Оценка 301 заглушки получена из AdaBoostClassifier через:
tree_stubs = bdt.estimators_
Пример заглушки, соответствующий 6-й оценке (список на основе 0):
bdt.estimators_[5]
DecisionTreeClassifier(class_weight=None, criterion='gini', max_depth=1,
max_features=None, max_leaf_nodes=None,
min_impurity_decrease=0.0, min_impurity_split=None,
min_samples_leaf=1, min_samples_split=2,
min_weight_fraction_leaf=0.0, presort=False,
random_state=421257592, splitter='best')
Значения для этой заглушки:
stub_5.tree_.value
array([[[0.5 , 0.5 ]],
[[0.29308331, 0.1861591 ]],
[[0.20691669, 0.3138409 ]]])
Для тех, кто знаком с графвизом, заглушка дерева выглядит так:
Корневой узел правильно отображает количество выборок (782). Атрибут значения указывает [0,5, 0,5]. Я ожидал, что атрибут value будет числом выборок в каждом классе, а не процентом. Но в корневом узле значения 0,5 отражают сбалансированный обучающий набор, который у меня есть, с равным представлением двух классов.
Теперь о проблеме. Функция разделения в этой заглушке делит выборки на основе значения delta_win_pct, которое меньше или равно пороговому значению -.001. Мой набор данных действительно имеет 385 выборочных записей, где delta_win_pct меньше этого порога, и 397 выборок, где delta_win_pct больше порога. Таким образом, данные образцов верны в левом и правом листовых узлах заглушки дерева.
Но данные значения кажутся неверными. В левом дочернем узле значения отображаются как значение = [0,293, 0,186], а в правом дочернем узле значение = [0,207, 0,314]. Обратите внимание, что это данные, сообщаемые классом sklearn.tree._tee.Tree, и они не указывают на какие-либо проблемы с graphviz.
Что представляют собой эти значения?
Учитывая левый конечный узел, мой набор данных на самом деле содержит 264 выборки класса A, у которых delta_win_pct <= -0.001 и 121 выборка класса B, соответствующих этому порогу разделения. Эти цифры соответствуют процентам от [.6857, .3143], а не [0,293, 0,186]. Неправильные значения не масштабируются линейно до ожидаемых значений. </p>
Аналогично для правого дочернего узла данные значений предоставляются как [0,207, 0,314], но ожидаемые значения должны быть [.330, .670] для 397 выборок, у которых delta_win_pct превышает пороговое значение.
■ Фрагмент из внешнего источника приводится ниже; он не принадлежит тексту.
Column: 41467_2026_76814_MOESM4_ESM.xlsx-TREM2_macrophage_gene_signa-Unnamed_21
Genes (202): ACKR3, ACTB, ADAM28, ADCK2, ALCAM, ALOX5AP, ANKH, ANTXR1, AP1S2, APEX1, ARHGAP9, ARHGDIB, ARL5A, ARL6IP4, ARL6IP5, ARPC1B, ARRDC3, ATP6V1B2, ATP8B4, AXL, B3GNT5, BCAS2, BCL2, BHLHE41, BIN1, C3, CACNA2D4, CAMK1, CAP1, CAPG, CCDC85B, CCL4L2, CCND1, CCNH, CD300A, CD69, CD74, CD81, CD83, CD9, CDC42SE1, CEBPD, CFL1, CISD3, CITED2, CKLF, CKS2, CLDN1, CLEC5A, CLEC7A, CMTM3, CNPY3, CORO1A, COTL1, CSF2RA, CST3, CTNND1, CX3CR1, CXCR4, DCK, DDIT4, DPYSL2, DUSP1, ENTPD1, EPB41L2, ETV5, FILIP1L, FOS, FOXN3, FSCN1, GAPT, GATM, GLS, GPR183, GPRIN3, GPX1, GSN, HERPUD1, HIF1A, HLA-DMB, HLA-DQB1, HLA-DRA, HLA-DRB1, HLA-DRB5, HMGB2, HMGN1, HNRNPH1, HPGDS, HTRA1, ID2, IFNGR2, IFRD1, IL13RA1, IRF8, ITM2B, JAZF1, JUN, KLF4, KLF6, LAT2, LITAF, LPAR5, LPAR6, LPCAT2, LPGAT1, MAFF, MEF2A, MEF2C, MGAT4A, MIF, MPC2, MSR1, MTDH, NDRG2, NDUFB2, NLRP3, NPC2, NR4A2, NUCKS1, NUDT14, OGFRL1, OLFML3, P2RY13, PADI2, PAK1, PALD1, PDPN, PEA15, PFN1, PKIB, PKM, PLAU, PLD4, PLEK2, PLP2, PLXDC2, PPT1, PRDM1, PSME2, PTGER4, PTGS1, PTP4A1, PTTG1IP, PYURF, RAC1, RB1, RGS1, RGS10, RGS16, RGS19, RHEB, RHOB, RHOC, RHOG, RNASET2, RNF144B, RPS6KA3, SAP30, SELENOH, SELENOM, SERPINF1, SET, SGK1, SH3KBP1, SLC12A5, SLC1A3, SLC4A7, SLC8A1, SPP1, SPPL2A, SRP9, SRSF7, SSR1, ST3GAL6, SUSD3, SVBP, TACSTD2, TAX1BP3, TCF4, TGFBR1, TM6SF1, TMEM107, TMEM109, TMEM14C, TOB1, TPI1, TRA2B, TREM2, TSC22D3, TSPAN33, UBL3, USP53, VASH1, VOPP1, YWHAE, YWHAH, ZC3HAV1, ZFAND5, ZFP36, ZFP36L1, ZFP36L2, ZNF618

Column: 41467_2026_76814_MOESM4_ESM.xlsx-TREM2_macrophage_gene_signa-Unnamed_22
Genes (332): A2M, ABRACL, ACADVL, ACP5, ACTB, ACTG1, ACTR3, AKR1A1, AKR1B1, ALCAM, ALDOA, ANAPC11, ANXA11, ANXA2, ANXA5, AP2S1, AP3S1, APLP2, APOC1, APOE, ARHGAP18, ARHGDIA, ARL6IP1, ARPC1B, ARPC2, ARPC4, ARPC5, ASAH1, ATOX1, ATP1B1, ATP1B3, ATP6AP1, ATP6AP2, ATP6V0B, ATP6V0D1, ATP6V0E1, ATP6V1B2, ATP6V1F, ATP6V1G1, ATRAID, AURKAIP1, B2M, BAX, BCAP31, BEX4, BLVRB, BRI3, BSG, CALM3, CALR, CAP1, CAPG, CAPZA1, CAT, CCDC88A, CCL18, CD164, CD36, CD44, CD52, CD53, CD59, CD84, CD9, CDC37, CDC42, CFL1, CHCHD10, CHCHD2, CHI3L1, CHIT1, CISD2, CITED2, CLTA, COMT, CORO1B, COX14, COX17, COX5A, COX6A1, COX6C, COX8A, CPM, CREG1, CSTB, CTSA, CTSB, CTSD, CTSS, CTSZ, CUTA, CYBA, CYP27A1, CYSTM1, DAB2, DAD1, DBI, DDAH2, DHRS9, DNAJC8, DNPH1, DRAP1, DSTN, DYNLL1, DYNLRB1, EIF4G2, EIF5, EIF5A, EMP1, ENO1, ENY2, EPB41L2, EVL, FABP4, FABP5, FBP1, FDX1, FERMT3, FGR, FKBP1A, FKBP8, FLNA, FTH1, FTL, FUCA1, GAPDH, GLIPR2, GLUL, GNAI2, GNAI3, GPNMB, GPX1, GPX4, GRB2, GRN, GSTO1, GTF3A, GUK1, GUSB, GYPC, HADHB, HEXB, HLA-A, HM13, HMGN1, HNRNPC, HSP90B1, HSPA5, HSPA8, HSPB1, IFNGR2, IGSF6, IL1RN, INSIG1, IQGAP1, ITGB1, ITGB2, KDELR2, LAMP1, LAMTOR5, LAPTM5, LCP1, LDHA, LGALS1, LGALS3, LGALS9, LGMN, LILRB4, LIMS1, LIPA, LITAF, LMAN2, LRP1, LRPAP1, LRRFIP1, LSM4, LSP1, LTA4H, LY6E, M6PR, MFSD1, MGAT1, MGLL, MGST3, MMP9, MOB1A, MRPL20, MSN, MSR1, MTPN, MYDGF, MZT2B, NAGK, NCF2, NDUFA13, NDUFA2, NDUFAB1, NDUFAF3, NDUFB2, NDUFB4, NDUFB9, NDUFC2, NDUFS5, NDUFS6, NEDD8, NENF, NOP10, NPC2, NUPR1, OAZ1, OS9, OSTC, P4HB, PDIA3, PDIA6, PEBP1, PFN1, PGAM1, PGK1, PHLDA1, PHPT1, PKM, PLA2G7, PLBD1, PLD3, PLEK, PLIN2, POMP, PPDPF, PPIA, PPP1CA, PRDX1, PRDX5, PRDX6, PSAP, PSMA4, PSMA7, PSMB3, PSMB6, PSMD8, RAB13, RAB1A, RAB2A, RAB7A, RABAC1, RARRES1, RGCC, RGS1, RHEB, RHOC, RHOG, RNF13, RNF7, RNH1, RSL1D1, RTN4, S100A11, SCARB2, SDC2, SDCBP, SDF2L1, SDS, SEC61B, SERBP1, SET, SF3B5, SH3BGRL, SH3BGRL3, SH3GLB1, SLIRP, SMS, SNRPB, SNX3, SOD2, SPARC, SPCS2, SPI1, SPP1, SQSTM1, SRP14, SSR3, SSU72, STMN1, STX7, SYNGR2, TALDO1, TFRC, TGIF1, TGOLN2, TIMM13, TIMM8B, TIMP2, TIMP3, TMBIM6, TMED10, TMED2, TMED9, TMEM147, TMEM230, TMEM59, TMSB4X, TPM4, TPP1, TRAM1, TRAPPC1, TREM2, TRMT112, TSC22D1, TSPO, TUBA1A, TUBA1B, TUBB, TXN, TYROBP, UBB, UBE2I, UBE2L3, UCP2, UFC1, UQCR10, UQCRC2, UQCRFS1, UQCRQ, USF2, VDAC1, VIM, VPS29, WDR1, YBX1, YWHAQ, YWHAZ, ZYX

Column: 41467_2026_76814_MOESM4_ESM.xlsx-TREM2_macrophage_gene_signa-Unnamed_23
Genes (431): ABCD2, ABHD12, ACACA, ADAR, ADARB1, AGPAT2, ALDOA, ANKH, ANXA3, AP2S1, APBB2, APLP2, APOE, APRT, ARAP2, ARHGDIA, ARHGEF7, ARL11, ARL3, ARPC1B, ARPC3, ARPC5, ARRDC4, ASB10, ASPNAT, ATF3, ATN1, ATOX1, ATP1B3, ATP5F1D, ATP5F1E, ATP5ME, ATP5MF, ATP5PD, ATP6V0B, ATP6V0C, ATP6V0E1, ATP6V1A, ATP6V1C1, ATXN10, AXL, AZIN1, B2M, BAG1, BAIAP2L2, BCL2, BCL2A1, BOLA2, BSG, BST2, C3AR1, CADM1, CAPG, CCL23, CCL3, CCL4, CCL8, CCT2, CD180, CD22, CD34, CD37, CD48, CD52, CD74, CD83, CD84, CD9, CDC42EP3, CDK4, CEBPA, CH25H, CHMP6, CHPT1, CHST1, CHST11, CLEC7A, CLIP1, CLIP2, CLN5, CMTM3, CNDP2, COL4A1, COTL1, COX4I1, COX6A1, COX6A2, COX6B1, COX6C, COX7A2, COX7A2L, COX7B, COX8A, CPD, CREB3L2, CREG1, CRIP1, CRLF2, CRTAP, CSF1, CSF2RA, CSF3R, CST7, CSTB, CTDNEP1, CTSA, CTSB, CTSD, CTSS, CTSZ, CUTA, CUX1, CXCL16, CYBA, CYBB, CYP4V2, DBI, DDOST, DDRGK1, DDX31, DHCR7, DHRS3, DHX32, DLD, DNAJB14, DNAJC15, DPP7, DTNBP1, EBPL, ECHS1, EEF1B2, EEF1D, EEF2, EFR3A, EGR2, EIF2A, EIF3B, EIF3E, EIF3F, EIF5A, ELL2, ENPP1, ENPP2, ERGIC3, FAM174A, FAM20C, FAU, FCER1G, FCGR3B, FGL2, FRRS1, FTH1, FTL, FUCA1, FUNDC2, GABARAP, GALC, GALNT3, GBA1, GDE1, GGH, GLB1, GLIPR1, GLRX3, GLTP, GM2A, GNAS, GNG12, GNPTAB, GNS, GOLGA3, GOT1, GPI, GPNMB, GPR65, GRINA, GRN, GTF3C4, GUSB, HCFC1R1, HEXA, HIF1A, HINT1, HLA-DMA, HLA-DOB, HLA-DQB1, HSD17B12, HVCN1, IFI16, IFIT2, IFNAR2, IGF1, IL1B, IL4I1, ILDR2, ITGAX, ITGB2, ITM2B, ITM2C, JTB, KCNJ2, KIAA1217, KIDINS220, KLHL6, LAG3, LAMP1, LAT2, LDHA, LGALS3BP, LGI2, LIPA, LITAF, LMBRD2, LRPAP1, LRRC8D, LSP1, LYZ, LYZL4, MAGED1, MAMDC2, MBLAC2, MED28, MFGE8, MFSD1, MIF, MPEG1, MRPL27, MT2A, MTHFS, MTMR2, MYO1E, MYO1F, NAGLU, NAMPT, NAP1L1, NAPA, NCBP2AS2, NCEH1, NDUFA13, NDUFA2, NDUFA3, NDUFB11, NDUFB5, NDUFB9, NDUFS6, NDUFV3, NFE2L2, NME1, NME2, NOL8, NOP58, NPC2, NPM1, NPNT, NRP1, NSMCE1, NSMCE4A, NUCB1, OST4, OXCT1, PADI2, PCNA, PDHB, PEA15, PEDS1, PFDN5, PGAM5, PGK1, PGLS, PKIB, PLBD2, PLD3, PLEK, PLEKHA1, PLEKHM2, PLIN2, PLXDC2, PMP22, POGK, POMP, PON3, PPFIA4, PPIB, PPP1R11, PPT1, PRDX1, PRDX4, PRDX5, PRDX6, PSAP, PSAT1, PSME1, PSME2, PTPRC, RAB11FIP5, RAB5C, RAMP1, RAP2A, RAP2B, RASSF3, RENBP, RHEB, RNASEK, RNASET2, RNF149, RNF150, RPL10A, RPL13, RPL18A, RPL22, RPL23, RPL24, RPL30, RPL32, RPL34, RPL35, RPL35A, RPL37, RPL37A, RPL38, RPL39, RPL5, RPL6, RPL7, RPL8, RPLP0, RPLP1, RPLP2, RPN2, RPS11, RPS14, RPS15, RPS15A, RPS16, RPS19, RPS20, RPS21, RPS24, RPS25, RPS27A, RPS27L, RPS28, RPS29, RPS4X, RPS5, RPS9, RRAGC, S1PR1, SCAND1, SCD, SCPEP1, SDC3, SDCBP, SDF2L1, SDF4, SERPINE2, SH3BGRL3, SH3KBP1, SHISA5, SIVA1, SLAMF9, SLC11A1, SLC15A3, SLC16A3, SLC1A2, SLC23A2, SLC25A25, SLC44A1, SNAP47, SNRPB, SNX3, SOAT1, SOCS6, SOD1, SPEG, SPP1, SREBF2, SRGN, SSH1, SSR4, ST14, ST6GAL1, ST8SIA6, STIM2, STX7, SULF2, SYNGR1, TAGLN2, TAPBP, TEP1, TGFBR2, THBS1, TIMM13, TIMM9, TIMP2, TLR2, TMBIM1, TMED3, TMEM106A, TMEM154, TNIP2, TOMM7, TPD52, TPI1, TPP1, TPT1, TREM2, TRIM32, TSPO, TTF1, TTR, TUBA1C, TXN, TXNDC16, TXNDC17, TYROBP, UBL5, UCP2, UPP2, UQCR10, UQCR11, UQCRH, USE1, USP12, VDAC2, VEGFB, VKORC1, VPS13C, ZDHHC21, ZFYVE21, ZHX1-C8orf76

Column: 41467_2026_76814_MOESM4_ESM.xlsx-TREM2_macrophage_gene_signa-Unnamed_24
Genes (105): ACP5, ACTB, ACTG1, ADORA3, AKR1A1, AKR1B1, ALDH2, ALOX5AP, ANXA2, APOC1, APOE, ARPC1B, ARPC3, ATP6V0B, ATP6V1F, B2M, C1QA, C1QB, C1QC, C3, CAPG, CD74, CD9, COX5A, CPVL, CST3, CTSB, CTSC, CTSD, CTSH, CXCL10, CXCL16, CXCL9, CYBA, DNASE2, FABP5, FCER1G, FCGR1A, FCGR2B, FCGR3A, FTL, GABARAP, GPNMB, GPX1, GRN, HLA-A, HLA-C, HLA-DMA, HLA-DMB, HLA-DQB1, HLA-DRA, HLA-DRB1, HLA-DRB5, HMOX1, IGSF6, IL18, LAP3, LAPTM5, LGALS3, LILRB4, LIPA, LITAF, LY86, LYZ, NPC2, OLFML3, PKIB, PLD4, POLD4, PPA1, PRDX1, PRDX3, PSAP, PSMB10, PSMB9, PSME2, PYCARD, RGS10, RHOA, RHOG, RNF130, S100A11, SCIN, SCPEP1, SERPINA1, SERPINF1, SLAMF8, SLC25A5, SLC7A7, SMCO4, SNX10, SPP1, STAT1, SYNGR2, TMEM176B, TNFSF13, TNFSF13B, TREM2, TSPO, TUBA1B, TUBB, TYROBP, UBE2L6, UCP2, VAMP8

Column: 41467_2026_76814_MOESM4_ESM.xlsx-TREM2_macrophage_gene_signa-Unnamed_25
Genes (435): A2M, ABCA1, ABCC5, ABR, ACAP2, ACE, ACP2, ACP5, ADAM10, ADAP2, AFF1, AGO1, AHCY, AHNAK, AK2, AKAP11, ALDH1A1, ALDH3B1, ALOX5, ANAPC4, ANXA2, AP1B1, APLP2, APOC1, APOE, AQR, ARAP1, ARCN1, ARF3, ARHGAP10, ARHGAP17, ARHGAP18, ARHGEF11, ARHGEF40, ARL11, ARPC4, ARPC5, ARPIN, ARPP19, ASAH1, ATG7, ATM, ATP6AP1, ATP6AP2, ATP6V0D2, ATRN, AXL, BCAP31, BIRC6, BIRC7, BLOC1S2, BLTP2, BLVRA, BLVRB, BTK, C1QA, C1QB, C1QC, C3AR1, CA2, CALM2, CALM3, CALR, CAMKK2, CAPG, CAPRIN1, CCDC152, CCDC47, CCNYL1, CD14, CD163, CD36, CD4, CD81, CD84, CD9, CEBPZOS, CES1, CFD, CHCHD6, CHD4, CHRNA1, CHURC1, CLCN7, CLPX, CLTC, CMKLR1, CMPK1, CMTM7, CNDP2, COLEC12, COLGALT1, COPB2, COPG1, CREG1, CRTAP, CSTB, CTNNB1, CTSB, CTSD, CTSS, CTSZ, CUL4A, CXCL12, CYB561A3, CYBB, CYFIP1, CYP27A1, DAB2, DAP, DAPK1, DCAF11, DCTN1, DCTN2, DDB1, DDX5, DENND4C, DHRS9, DLD, DMXL2, DNAJC5, DNASE2, DOCK10, DPEP2, DPP7, DPP9, DST, DYNC1I2, ECHS1, EHBP1L1, EIF2B1, EIF2S1, EIF4EBP1, EIF4G1, EMC3, EPB41L2, ERP29, EXOC3, FABP3, FARP1, FCGR2B, FCHO2, FEZ2, FIS1, FMNL3, FN1, FOLR2, FRMD4A, FTH1, FTL, FTSJ3, FUCA1, FUCA2, GAA, GABARAP, GAK, GALC, GALM, GCHFR, GGA2, GLG1, GLMP, GM2A, GMFG, GNB4, GNPTAB, GNS, GPI, GPNMB, GPX1, GRN, GSN, GSR, GSS, H6PD, HECTD3, HEXA, HEXB, HIPK3, HLA-G, HM13, HMG20B, HPCAL1, HS3ST2, HSD17B4, HUWE1, IL18, INF2, IQGAP2, ITGB1, ITPK1, ITPR2, ITPRIPL2, ITSN1, JAKMIP2, KCNJ5, KCNMA1, KCTD12, KLHDC8B, KPNB1, LAPTM5, LGALS1, LGALS3, LGMN, LILRB4, LIPA, LMAN2, LRP1, LY86, LYL1, MACF1, MAF, MAFB, MANBA, MARCKS, MARCO, MBP, ME1, MERTK, MFN2, MFSD1, MFSD12, MGLL, MICAL1, MPP1, MR1, MS4A4A, MS4A6A, MS4A7, MSN, MSR1, MTIF3, MTMR10, MTR, MTSS1, MYO1C, MYO1E, MYO1F, MYO5A, NAGA, NAGK, NAPA, NCBP2, NCSTN, NDUFB1, NDUFB5, NDUFS2, NECAP2, NENF, NHLRC3, NONO, NOTCH2, NPC2, NPL, NRP2, NTAN1, NUCB1, NUMA1, NUPR1, OS9, OSBP, OSBPL11, OSBPL1A, P2RX4, P4HB, PAIP2, PARP4, PDHA1, PDXDC1, PDXK, PECAM1, PGPEP1, PHKB, PIK3AP1, PLA2G15, PLCB2, PLD3, PLEKHM2, PLIN2, PNKD, POLR2L, PPP1R21, PPP2CB, PPT1, PRCP, PRDX1, PRKACB, PRKAG1, PRKAR1A, PRKCSH, PRKDC, PRPF6, PRPF8, PSAP, PSMC2, PSMD13, PSMD8, PSME4, PTPA, PTPRJ, PTTG1IP, PYGB, PYGL, RAB42, RAB6A, RAP2B, RARRES1, RBM28, REEP5, RHOC, RNASE1, RNASE6, RNASEH2B, RNASET2, RNF130, RPS6KA1, RTCB, RXRA, SAMHD1, SARAF, SASH3, SCAMP2, SCARB2, SCD, SCP2, SDC3, SDCCAG8, SEC13, SEC31A, SEC63, SEL1L, SELENOP, SERPINB6, SETDB2, SGK1, SGPL1, SH2B3, SIGLEC1, SLC11A2, SLC18B1, SLC1A3, SLC29A1, SLC2A5, SLC30A1, SLC36A1, SLC37A2, SLC38A6, SLC39A7, SLC40A1, SLC46A3, SLC47A1, SLC9A7, SLCO2B1, SLF2, SMG1, SMS, SNRNP200, SNX17, SNX18, SNX4, SNX5, SNX6, SP1, SPCS3, SPP1, SPPL2A, SPTSSA, SRP72, SSR3, STARD7, STOM, STT3A, STX12, STX7, SURF4, SYNRG, TANC2, TBC1D14, TBC1D2B, TBC1D5, TBC1D9B, TCN2, TDP2, TGFBR1, TIMP2, TLN1, TLR4, TMED10, TMED7, TMEM138, TMEM37, TMEM59, TMEM86A, TMSB4X, TMT1A, TNFSF13, TNPO1, TNS1, TPCN1, TPD52L2, TPMT, TPP1, TREM2, TRIM14, TRIP6, TSPAN14, TSPAN17, TSPAN4, TTYH3, TUBA1B, TUBGCP2, TYMP, TYROBP, UCP2, UROD, USF2, USP10, VAC14, VAT1, VEGFB, VPS41, VPS8, VSIG4, VTI1B, WASF2, WDR1, WDR11, WDR37, WDR45B, YWHAH, ZDHHC7, ZFYVE26, ZMYND8, ZNF106, ZYG11B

Я замечаю, что числа в предоставленных данных значения (0,293, 0,186, 0,207, 0,314) складываются до 1,0. Но значения не складываются до 1,0 для каждого узла. Я попытался использовать предоставленные значения в процентах от всех образцов, например, 0,293 * 782 = 229, что ни с чем не связано.
Кто-нибудь знает, что означают данные предоставленной стоимости? Является ли моя интерпретация и ожидание этих значений неправильными?
Наконец, я замечаю, что относительная величина значений в данных правильно коррелирует с большинством выборок в каждом узле. В левом дочернем узле 0,293 больше 0,186, что указывает на то, что левый узел имеет большинство выборок класса А. В то время как в правом листовом узле 0,207 <0,314 указывает большинство выборок класса B, когда delta_win_pct> пороговое значение. Я подозреваю, что именно поэтому AdaBoostClassifier работает.
В любом случае, я бы хотел понять эти значения.